The board of directors of Octopus Bidco has, effective from after close of trading on Oslo Børs today, 7 December 2021, resolved to carry out the compulsory acquisition of all remaining shares in Ocean Yield ASA not owned by Octopus Bidco, pursuant to the Norwegian Public Limited Liability Companies' Act Section 4-25 cf. the Norwegian Securities Trading Act Section 6-22 (1). As a consequence, Octopus Bidco has assumed ownership of all shares in the Company. The offered redemption price under the compulsory acquisition is NOK 41.259 per share, which corresponds to the offer price in the preceding voluntary offer and, according to the Norwegian Securities Trading Act section 6-22 (2), is the applicable redemption price in a subsequent compulsory acquisition.
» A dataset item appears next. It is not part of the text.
FBXO30 (Homo sapiens): relations recorded in curated interaction databases

FBXO30 interacts with ACTA2 (BioGRID) [PMID 33961781]; ACTB (BioGRID) [PMID 33961781, 35271311]; ACTC1 (BioGRID) [PMID 30890647]; ACTG1 (BioGRID) [PMID 35271311]; ACVR1 (BIND) [PMID 15761153]; APC (IntAct/BioGRID) [PMID 20936779]; AURKA (BioGRID) [PMID 26186194, 32989298]; BCL7C (IntAct/BioGRID) [PMID 28514442]; CALM1 (BioGRID) [PMID 33961781]; CALM2 (BioGRID) [PMID 33961781]; CALM3 (BioGRID) [PMID 33961781]; CASQ2 (BioGRID) [PMID 26186194]; CTAG2 (BioGRID) [PMID 33961781]; CUL1 (IntAct/BioGRID) [PMID 21145461, 29103612]; CUL3 (BioGRID) [PMID 35563538]; DNALI1 (IntAct/BioGRID) [PMID 27173435]; DQX1 (IntAct/BioGRID) [PMID 28514442, 33961781]; DYNLL1 (IntAct/BioGRID) [PMID 20360068, 26496610, 33961781, 35271311]; DYNLL2 (BioGRID) [PMID 33961781, 35271311]; EGLN3 (BioGRID) [PMID 26972000]; ELAVL1 (BioGRID) [PMID 19322201]; FBXO34 (IntAct/BioGRID) [PMID 28514442, 33961781]; FLII (BioGRID) [PMID 33961781]; HDLBP (BioGRID) [PMID 36244648]; MAP3K7 (BioGRID) [PMID 32268115].
FBXO30 interacts with MAPT (IntAct) [PMID 35063084]; MOV10 (BioGRID) [PMID 22658674]; MYO1B (BioGRID) [PMID 33961781]; MYO1C (IntAct/BioGRID) [PMID 26496610, 33961781]; MYO6 (IntAct/BioGRID) [PMID 28514442, 33961781]; NFE2L2 (IntAct) [PMID 34591642]; NXF1 (BioGRID) [PMID 22658674]; PEX19 (BioGRID) [PMID 26186194]; PHAF1 (IntAct/BioGRID) [PMID 26186194, 28514442, 33961781]; PNKD (IntAct/BioGRID) [PMID 26186194, 28514442]; PSME1 (BioGRID) [PMID 35271311]; QSOX2 (IntAct/BioGRID) [PMID 26496610]; RAF1 (BioGRID) [PMID 36244648]; RBX1 (BioGRID) [PMID 33961781]; RICTOR (BioGRID) [PMID 35973513]; SCIN (BioGRID) [PMID 33961781]; SETDB1 (IntAct/BioGRID) [PMID 26186194, 28514442, 33961781]; SKP1 (IntAct/BioGRID) [PMID 26087183, 26496610, 27705803, 31210753, 33961781]; SMAD1 (BIND) [PMID 15761153]; SMAD4 (BIND) [PMID 15761153]; SMURF1 (BIND) [PMID 15761153]; TNNC1 (BioGRID) [PMID 33961781]; TRIM67 (BioGRID) [PMID 36215168]; UBE2M (BioGRID) [PMID 28581483]; VCL (BioGRID) [PMID 34079125].
FBXO30 interacts with VPS33A (BioGRID) [PMID 29778605]; ZRANB1 (BioGRID) [PMID 35944360].
FBXO30 is in a complex with CUL1 (IntAct) [PMID 14681455, 15520277, 34445249, 36799168]; RBX1 (IntAct) [PMID 14681455, 15520277, 34445249, 36799168]; SKP1 (IntAct) [PMID 14681455, 15520277, 34445249, 36799168].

Octopus Bidco has obtained a guarantee for the settlement under the compulsory acquisition in accordance with section 6-22 (3) no. 3 of the Norwegian Securities Trading Act. Any objections to, or rejection of, the offered redemption price must be made at the latest on 14 February 2022. Former shareholders of the Company who do not object to, or reject, the offered redemption price within this deadline will be deemed to have accepted the offered price.
Settlement of the redemption price to the minority shareholders will take place as soon as possible and no later than 15 December 2021. A notice regarding the compulsory acquisition will be sent to all former shareholders subject to the compulsory transfer, whose addresses are known. In addition, the compulsory acquisition will be announced through the electronic notice service of the Norwegian Register of Business Enterprises (Nw. Brønnøysundregistrene).
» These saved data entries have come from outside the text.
- Rhbdl3: implicated via orthology, IEA based on rho (Dme)
- Arid2: implicated via orthology, IEA based on swsn-7 (Cel)
- Fosb: marker, IEP PMID:22792289
- Daglb: marker, IEP PMID:32057593
- Oxtr: implicated via orthology, IEA based on OXTR (Hsa)
- Grk1: implicated via orthology, IEA based on Gprk2 (Dme)
- Spi1: implicated, IDA PMID:21447000 | marker, IEP PMID:16272341
- Unc79: implicated via orthology, IEA based on unc-79 (Cel)
- Atp1a1: implicated via orthology, IEA based on eat-6 (Cel)
- Mmp2 (matrix metallopeptidase 2): marker, IEP PMID:24966898
- Rab3c: implicated via orthology, IEA based on rab-3 (Cel)
- Pdpk1: implicated via orthology, IEA based on Pdk1 (Dme)
- Alyref: implicated via orthology, IEA based on Ref1 (Dme)
- Clic5: implicated via orthology, IEA based on exc-4 (Cel), exl-1 (Cel)
- Vwf: marker, IEP PMID:22394347
- Rbfox1: implicated via orthology, IEA based on RBFOX1 (Hsa)
- Smarcc2: implicated via orthology, IEA based on swsn-1 (Cel)
- Crem: implicated via orthology, IEA based on CrebB (Dme)
- Grin2b: implicated via orthology, IEA based on GRIN2B (Hsa) | marker, IEP PMID:32664441
- Kdm6b: implicated via orthology, IEA based on Utx (Dme)
- Bace1: marker, IEP PMID:21345314
- Rbpj (recombination signal binding protein for immunoglobulin kappa J region): implicated via orthology, IEA based on Su(H) (Dme)
- Gpr21: implicated via orthology, IEA based on DopEcR (Dme)
- Erbb3: implicated via orthology, IEA based on Egfr (Dme)
- App: marker, IEP PMID:21345314; IEP PMID:36187787
- Ndufs2: implicated via orthology, IEA based on gas-1 (Cel)
- Pomc: marker, IEP PMID:18162070; IEP PMID:22724395; IEP PMID:15009656; 1 more
- Vipr1: implicated via orthology, IEA based on seb-3 (Cel)
- Akt2 (AKT serine/threonine kinase 2): implicated via orthology, IEA based on Akt (Dme)
- Clic4: implicated via orthology, IEA based on exc-4 (Cel), exl-1 (Cel)
- Comt: implicated via orthology, IEA based on COMT (Hsa)
- Cts7: implicated via orthology, IEA based on CtsL1 (Dme)
- Rab3a (RAB3A, member RAS oncogene family): implicated via orthology, IEA based on rab-3 (Cel)
- Npy5r: marker, IEP PMID:32057593
- Praf2: implicated via orthology, IEA based on Jwa (Dme)
- Notch3: implicated via orthology, IEA based on N (Dme)
- Gabra2: implicated via orthology, IEA based on GABRA2 (Hsa)
- Adh5: implicated, IMP PMID:8462548
- Pik3cd: implicated via orthology, IEA based on Pi3K92E (Dme)
- Drd2: implicated via orthology, IEA based on Dop2R (Dme)
- Kdm4d: implicated via orthology, IEA based on Kdm4B (Dme)
- Notch2: implicated via orthology, IEA based on N (Dme)
- Ager: marker via orthology, IEA based on AGER (Hsa) | marker, IEP PMID:23867237; IEP PMID:32664441; IEP PMID:33716687
- Atf1: implicated via orthology, IEA based on CrebB (Dme)
- Ntf3: marker via orthology, IEA based on NTF3 (Hsa) | marker, IEP PMID:30277635; IEP PMID:15307153
- Mapk1: marker, IEP PMID:31262967
- Ncam1: marker, IEP PMID:27894930; IEP PMID:30277635; IEP PMID:16207289
- Aif1: marker, IEP PMID:32057593
- Map4k3: implicated via orthology, IEA based on hppy (Dme)
- Mcm5: marker, IEP PMID:23095216
- Nrg1 (neuregulin 1): implicated via orthology, IEA based on NRG1 (Hsa)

As a consequence of the compulsory acquisition, Octopus Bidco will pursue a delisting of the Company's shares from Oslo Børs and separate stock exchange announcements will be published regarding the timing for such delisting.
Arctic Securities AS is acting as financial advisor to the Offeror and receiving agent in connection with the Offer. Wikborg Rein Advokatfirma AS and Simpson Thacher & Bartlett LLP are acting as legal advisors to the Offeror in connection with the Offer.
DNB Markets, a part of DNB Bank ASA, is acting as financial advisor and Advokatfirmaet Schjødt AS is acting as legal advisor to the Company in connection with the Offer.